• Work to complete:
Each line from the start of the entries through the line that contains "complex, and Positive chemotaxis" should be output exactly, please.
*** Data under study ***
# Redox homeostasis > enzymatic reactive oxygen scavenging

Organism: Ananas comosus
Source: MapMan bin assignment (PLAZA 5.0)

Redox homeostasis > enzymatic reactive oxygen scavenging > superoxide dismutase activities (8):
- Aco002403
- Aco006325
- Aco009158
- Aco009793
- Aco011139
- LOC109703670 (superoxide dismutase [Cu-Zn], chloroplastic-like)
- LOC109714054 (copper chaperone for superoxide dismutase, chloroplastic)
- LOC109728107 (superoxide dismutase [Fe], chloroplastic)

Redox homeostasis > enzymatic reactive oxygen scavenging > catalase (3):
LOC109707674 LOC109713338 LOC109729040

Redox homeostasis > enzymatic reactive oxygen scavenging > glutathione peroxidase (5):
- LOC109724450 (probable glutathione peroxidase 5)
- LOC109714471 (probable phospholipid hydroperoxide glutathione peroxidase)
- LOC109722851 (probable glutathione peroxidase 2)
- LOC109713680 (probable glutathione peroxidase 2)
- Aco011579

Identifier: 10.2
Parent terms: is a Redox homeostasis
Child terms with annotated genes: Redox homeostasis > enzymatic reactive oxygen scavenging > superoxide dismutase activities (8); Redox homeostasis > enzymatic reactive oxygen scavenging > catalase (3); Redox homeostasis > enzymatic reactive oxygen scavenging > glutathione peroxidase (5)
EUGRSUZ_L00878, EUGRSUZ_L00769, EUGRSUZ_L00771, EUGRSUZ_L00876, EUGRSUZ_J01458, EUGRSUZ_J02435, EUGRSUZ_J02543, EUGRSUZ_J02548, EUGRSUZ_J02544, EUGRSUZ_J02545, EUGRSUZ_J02434, EUGRSUZ_J02541, EUGRSUZ_J02546, EUGRSUZ_J02572, EUGRSUZ_I01518, EUGRSUZ_H03956, EUGRSUZ_F00612, EUGRSUZ_F00613, EUGRSUZ_F02892, EUGRSUZ_E01581, EUGRSUZ_E02742, EUGRSUZ_D00196, EUGRSUZ_D01074, EUGRSUZ_D01915, EUGRSUZ_C02029, EUGRSUZ_C02037, EUGRSUZ_C01997, EUGRSUZ_C02042, EUGRSUZ_C02048, A0A059CQR3, EUGRSUZ_C02118, EUGRSUZ_C01995, EUGRSUZ_C02031, EUGRSUZ_C02083, A0A059CR89, EUGRSUZ_C02116, EUGRSUZ_B00403, EUGRSUZ_A00116, EUGRSUZ_A00115, EUGRSUZ_A00114 -> IRE1-TRAF2-ASK1 complex, and Positive chemotaxis
EUGRSUZ_L00769, EUGRSUZ_L00876, EUGRSUZ_J02543, EUGRSUZ_J02548, EUGRSUZ_J02544, EUGRSUZ_J02434, EUGRSUZ_J02541, EUGRSUZ_J02546, EUGRSUZ_J02572, EUGRSUZ_F00612, EUGRSUZ_F00613, EUGRSUZ_C02029, EUGRSUZ_C02037, EUGRSUZ_C01997, EUGRSUZ_C02042, EUGRSUZ_C02048, A0A059CQR3, EUGRSUZ_C02118, EUGRSUZ_C01995, EUGRSUZ_C02031, EUGRSUZ_C02083, A0A059CR89, EUGRSUZ_C02116, EUGRSUZ_A00116, EUGRSUZ_A00115 -> IRE1-TRAF2-ASK1 complex
EUGRSUZ_L00876, EUGRSUZ_J02548, EUGRSUZ_J02544, EUGRSUZ_J02434, EUGRSUZ_J02541, EUGRSUZ_J02546, EUGRSUZ_J02572, EUGRSUZ_F00612, EUGRSUZ_F00613, EUGRSUZ_C02029, EUGRSUZ_C02037, EUGRSUZ_C02042, EUGRSUZ_C02048, A0A059CQR3, EUGRSUZ_C01995, EUGRSUZ_C02031, EUGRSUZ_C02083, A0A059CR89, EUGRSUZ_A00116, EUGRSUZ_A00115 -> IRE1-TRAF2-ASK1 complex
EUGRSUZ_L00876, EUGRSUZ_J02548, EUGRSUZ_J02544, EUGRSUZ_J02434, EUGRSUZ_J02546, EUGRSUZ_F00612, EUGRSUZ_C02029, EUGRSUZ_C02037, EUGRSUZ_C02042, EUGRSUZ_C02048, EUGRSUZ_C02031, EUGRSUZ_C02083, A0A059CR89, EUGRSUZ_A00116, EUGRSUZ_A00115 -> KEN domain
EUGRSUZ_L00876, EUGRSUZ_J02548, EUGRSUZ_J02544, EUGRSUZ_J02434, EUGRSUZ_J02546, EUGRSUZ_C02037, EUGRSUZ_C02042, EUGRSUZ_C02031, EUGRSUZ_C02083, A0A059CR89 -> KEN domain
EUGRSUZ_L00876, EUGRSUZ_J02548, EUGRSUZ_J02544, EUGRSUZ_J02434, EUGRSUZ_C02031 -> KEN domain
EUGRSUZ_J01458, EUGRSUZ_I01518, EUGRSUZ_H03956, EUGRSUZ_F02892, EUGRSUZ_E01581, EUGRSUZ_E02742, EUGRSUZ_D00196, EUGRSUZ_D01915 -> Mixed, incl. Plasma membrane fusion, and Positive chemotaxis
EUGRSUZ_L00153, EUGRSUZ_K01943, EUGRSUZ_K01921, EUGRSUZ_K02579, EUGRSUZ_K02646, EUGRSUZ_K02714, EUGRSUZ_J00764, EUGRSUZ_J00664, EUGRSUZ_I00185, EUGRSUZ_H00306, A0A059AUV0, EUGRSUZ_H00300, EUGRSUZ_H00294, A0A059AVS5, EUGRSUZ_H00304, EUGRSUZ_H01189, EUGRSUZ_H03892, EUGRSUZ_H04476, EUGRSUZ_H04502, EUGRSUZ_G02796, EUGRSUZ_G03198, EUGRSUZ_G03377, EUGRSUZ_F01474, EUGRSUZ_F02051, EUGRSUZ_F03169, EUGRSUZ_E00570, EUGRSUZ_E03857, EUGRSUZ_D01125, EUGRSUZ_D01871, EUGRSUZ_C00842, EUGRSUZ_B00106, EUGRSUZ_B00669, EUGRSUZ_B01293, EUGRSUZ_B01303, EUGRSUZ_B01299, EUGRSUZ_B01300, EUGRSUZ_B01940, EUGRSUZ_B02079, EUGRSUZ_A01179, EUGRSUZ_A02381, EUGRSUZ_A02570 -> Histone-like transcription factor (CBF/NF-Y) and archaeal histone, and Nuclear transcription factor Y subunit A
EUGRSUZ_L00153, EUGRSUZ_K01943, EUGRSUZ_K01921, EUGRSUZ_K02646, EUGRSUZ_K02714, EUGRSUZ_J00764, EUGRSUZ_J00664, EUGRSUZ_I00185, EUGRSUZ_H01189, EUGRSUZ_H03892, EUGRSUZ_H04476, EUGRSUZ_H04502, EUGRSUZ_G02796, EUGRSUZ_G03198, EUGRSUZ_G03377, EUGRSUZ_F01474, EUGRSUZ_F02051, EUGRSUZ_F03169, EUGRSUZ_E00570, EUGRSUZ_E03857, EUGRSUZ_D01125, EUGRSUZ_D01871, EUGRSUZ_C00842, EUGRSUZ_B00106, EUGRSUZ_B00669, EUGRSUZ_B01293, EUGRSUZ_B01303, EUGRSUZ_B01299, EUGRSUZ_B01300, EUGRSUZ_B01940, EUGRSUZ_A01179, EUGRSUZ_A02381, EUGRSUZ_A02570 -> Histone-like transcription factor (CBF/NF-Y) and archaeal histone, and Nuclear transcription factor Y subunit A
EUGRSUZ_L00153, EUGRSUZ_K01943, EUGRSUZ_K01921, EUGRSUZ_K02714, EUGRSUZ_J00764, EUGRSUZ_I00185, EUGRSUZ_H01189, EUGRSUZ_H03892, EUGRSUZ_H04476, EUGRSUZ_H04502, EUGRSUZ_G02796, EUGRSUZ_G03377, EUGRSUZ_F01474, EUGRSUZ_F02051, EUGRSUZ_F03169, EUGRSUZ_E00570, EUGRSUZ_E03857, EUGRSUZ_D01871, EUGRSUZ_C00842, EUGRSUZ_B00106, EUGRSUZ_B01293, EUGRSUZ_B01303, EUGRSUZ_B01299, EUGRSUZ_B01300, EUGRSUZ_B01940, EUGRSUZ_A01179, EUGRSUZ_A02381, EUGRSUZ_A02570 -> CCAAT-binding factor complex, and Histone-like transcription factor (CBF/NF-Y) and archaeal histone
EUGRSUZ_L00153, EUGRSUZ_K01943, EUGRSUZ_K02714, EUGRSUZ_J00764, EUGRSUZ_I00185, EUGRSUZ_H01189, EUGRSUZ_H03892, EUGRSUZ_H04476, EUGRSUZ_H04502, EUGRSUZ_G02796, EUGRSUZ_G03377, EUGRSUZ_F01474, EUGRSUZ_F02051, EUGRSUZ_F03169, EUGRSUZ_E00570, EUGRSUZ_E03857, EUGRSUZ_D01871, EUGRSUZ_C00842, EUGRSUZ_B01293, EUGRSUZ_B01299, EUGRSUZ_B01940, EUGRSUZ_A01179, EUGRSUZ_A02381 -> CCAAT-binding factor complex, and Histone-like transcription factor (CBF/NF-Y) and archaeal histone
EUGRSUZ_K02714, EUGRSUZ_J00764, EUGRSUZ_I00185, EUGRSUZ_H01189, EUGRSUZ_H03892, EUGRSUZ_H04476, EUGRSUZ_H04502, EUGRSUZ_G03377, EUGRSUZ_F02051, EUGRSUZ_B01299, EUGRSUZ_B01940, EUGRSUZ_A02381 -> CCAAT-binding factor complex
EUGRSUZ_J00764, EUGRSUZ_I00185, EUGRSUZ_H01189, EUGRSUZ_H04476, EUGRSUZ_G03377, EUGRSUZ_F02051, EUGRSUZ_B01940 -> CCAAT-binding factor complex
EUGRSUZ_G02796, EUGRSUZ_F03169, EUGRSUZ_E00570, EUGRSUZ_E03857, EUGRSUZ_D01871, EUGRSUZ_C00842, EUGRSUZ_A01179 -> Transcription factor, NFYB/HAP3, conserved site, and CCAAT-Binding transcription Factor
EUGRSUZ_K02646, EUGRSUZ_J00664, EUGRSUZ_G03198, EUGRSUZ_D01125, EUGRSUZ_B00669 -> Negative cofactor 2 complex, and Transcription factor CBF/NF-Y/archaeal histone domain
EUGRSUZ_J00922, EUGRSUZ_J01846, EUGRSUZ_J02392, EUGRSUZ_J03166, EUGRSUZ_J02947, EUGRSUZ_I02372, EUGRSUZ_H00105, EUGRSUZ_H00538, EUGRSUZ_H01071, EUGRSUZ_H04023, EUGRSUZ_H04437, EUGRSUZ_G01722, EUGRSUZ_F01566, EUGRSUZ_D01917, EUGRSUZ_C00624, EUGRSUZ_C00556, EUGRSUZ_C01056, EUGRSUZ_C01058, EUGRSUZ_C03048, EUGRSUZ_A00193, EUGRSUZ_A02879 -> Zinc finger binding to DNA consensus sequence [AT]GATA[AG], and Cro/C1-type helix-turn-helix domain
EUGRSUZ_J01846, EUGRSUZ_H00105, EUGRSUZ_H00538, EUGRSUZ_H04437, EUGRSUZ_G01722, EUGRSUZ_D01917, EUGRSUZ_C00556, EUGRSUZ_C01056, EUGRSUZ_C01058, EUGRSUZ_A02879 -> Mixed, incl. Cro/C1-type helix-turn-helix domain, and Transcription factor, GATA, plant
EUGRSUZ_G01722, EUGRSUZ_D01917, EUGRSUZ_C01056, EUGRSUZ_C01058, EUGRSUZ_A02879 -> Cro/C1-type helix-turn-helix domain, and Transcription factor, GATA, plant
EUGRSUZ_J00922, EUGRSUZ_J03166, EUGRSUZ_H04023, EUGRSUZ_C00624, EUGRSUZ_A00193 -> Zinc finger binding to DNA consensus sequence [AT]GATA[AG]
EUGRSUZ_L00721, EUGRSUZ_K00086, EUGRSUZ_L00305, EUGRSUZ_K00289, EUGRSUZ_K00711, EUGRSUZ_K01501, EUGRSUZ_K03437, EUGRSUZ_J01940, EUGRSUZ_I01742, EUGRSUZ_I02062, EUGRSUZ_H01159, EUGRSUZ_H02490, EUGRSUZ_G01936, EUGRSUZ_G02208, EUGRSUZ_G02206, EUGRSUZ_G02589, EUGRSUZ_F00456, EUGRSUZ_C00202, EUGRSUZ_C00868, EUGRSUZ_C01051, EUGRSUZ_C00869, EUGRSUZ_C02883, EUGRSUZ_B02486, EUGRSUZ_B03273, EUGRSUZ_B03744, EUGRSUZ_B03801, EUGRSUZ_A00853, EUGRSUZ_A01741, EUGRSUZ_A02403 -> Mixed, incl. Four repeated domains in the Fasciclin I family of proteins, present in many other contexts., and DSBA-like thioredoxin domain
EUGRSUZ_K00086, EUGRSUZ_K00289, EUGRSUZ_K00711, EUGRSUZ_K01501, EUGRSUZ_K03437, EUGRSUZ_I01742, EUGRSUZ_H02490, EUGRSUZ_G02208, EUGRSUZ_G02206, EUGRSUZ_C01051, EUGRSUZ_B02486, EUGRSUZ_B03273, EUGRSUZ_B03801, EUGRSUZ_A00853, EUGRSUZ_A01741, EUGRSUZ_A02403 -> Mixed, incl. Four repeated domains in the Fasciclin I family of proteins, present in many other contexts., and Arabinogalactan protein 23/40
EUGRSUZ_K00086, EUGRSUZ_K00711, EUGRSUZ_K03437, EUGRSUZ_B03801, EUGRSUZ_A01741 -> Four repeated domains in the Fasciclin I family of proteins, present in many other contexts.
EUGRSUZ_L00266, EUGRSUZ_K00383, EUGRSUZ_K02198, EUGRSUZ_K02665, EUGRSUZ_J01541, EUGRSUZ_I00671, EUGRSUZ_I01073, EUGRSUZ_I01982, EUGRSUZ_H00243, EUGRSUZ_H01006, EUGRSUZ_H04533, EUGRSUZ_G00073, EUGRSUZ_G01320, EUGRSUZ_G01655, EUGRSUZ_G02574, EUGRSUZ_F04107, EUGRSUZ_E00484, EUGRSUZ_E00359, EUGRSUZ_E00488, EUGRSUZ_E00326, EUGRSUZ_E00356, EUGRSUZ_D00191, EUGRSUZ_C00437, EUGRSUZ_C01694, EUGRSUZ_C01695, EUGRSUZ_C02947, EUGRSUZ_C03014, EUGRSUZ_A00489, EUGRSUZ_A02874 -> Endopeptidase Clp complex, and Clp ATPase, C-terminal
EUGRSUZ_K00289, EUGRSUZ_K01501, EUGRSUZ_H02490, EUGRSUZ_C01051, EUGRSUZ_A02403 -> Arabinogalactan protein 23/40, and Protein Patronus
*** End of Data under study ***
• Task answer:
# Redox homeostasis > enzymatic reactive oxygen scavenging

Organism: Ananas comosus
Source: MapMan bin assignment (PLAZA 5.0)

Redox homeostasis > enzymatic reactive oxygen scavenging > superoxide dismutase activities (8):
- Aco002403
- Aco006325
- Aco009158
- Aco009793
- Aco011139
- LOC109703670 (superoxide dismutase [Cu-Zn], chloroplastic-like)
- LOC109714054 (copper chaperone for superoxide dismutase, chloroplastic)
- LOC109728107 (superoxide dismutase [Fe], chloroplastic)

Redox homeostasis > enzymatic reactive oxygen scavenging > catalase (3):
LOC109707674 LOC109713338 LOC109729040

Redox homeostasis > enzymatic reactive oxygen scavenging > glutathione peroxidase (5):
- LOC109724450 (probable glutathione peroxidase 5)
- LOC109714471 (probable phospholipid hydroperoxide glutathione peroxidase)
- LOC109722851 (probable glutathione peroxidase 2)
- LOC109713680 (probable glutathione peroxidase 2)
- Aco011579

Identifier: 10.2
Parent terms: is a Redox homeostasis
Child terms with annotated genes: Redox homeostasis > enzymatic reactive oxygen scavenging > superoxide dismutase activities (8); Redox homeostasis > enzymatic reactive oxygen scavenging > catalase (3); Redox homeostasis > enzymatic reactive oxygen scavenging > glutathione peroxidase (5)
EUGRSUZ_L00878, EUGRSUZ_L00769, EUGRSUZ_L00771, EUGRSUZ_L00876, EUGRSUZ_J01458, EUGRSUZ_J02435, EUGRSUZ_J02543, EUGRSUZ_J02548, EUGRSUZ_J02544, EUGRSUZ_J02545, EUGRSUZ_J02434, EUGRSUZ_J02541, EUGRSUZ_J02546, EUGRSUZ_J02572, EUGRSUZ_I01518, EUGRSUZ_H03956, EUGRSUZ_F00612, EUGRSUZ_F00613, EUGRSUZ_F02892, EUGRSUZ_E01581, EUGRSUZ_E02742, EUGRSUZ_D00196, EUGRSUZ_D01074, EUGRSUZ_D01915, EUGRSUZ_C02029, EUGRSUZ_C02037, EUGRSUZ_C01997, EUGRSUZ_C02042, EUGRSUZ_C02048, A0A059CQR3, EUGRSUZ_C02118, EUGRSUZ_C01995, EUGRSUZ_C02031, EUGRSUZ_C02083, A0A059CR89, EUGRSUZ_C02116, EUGRSUZ_B00403, EUGRSUZ_A00116, EUGRSUZ_A00115, EUGRSUZ_A00114 -> IRE1-TRAF2-ASK1 complex, and Positive chemotaxis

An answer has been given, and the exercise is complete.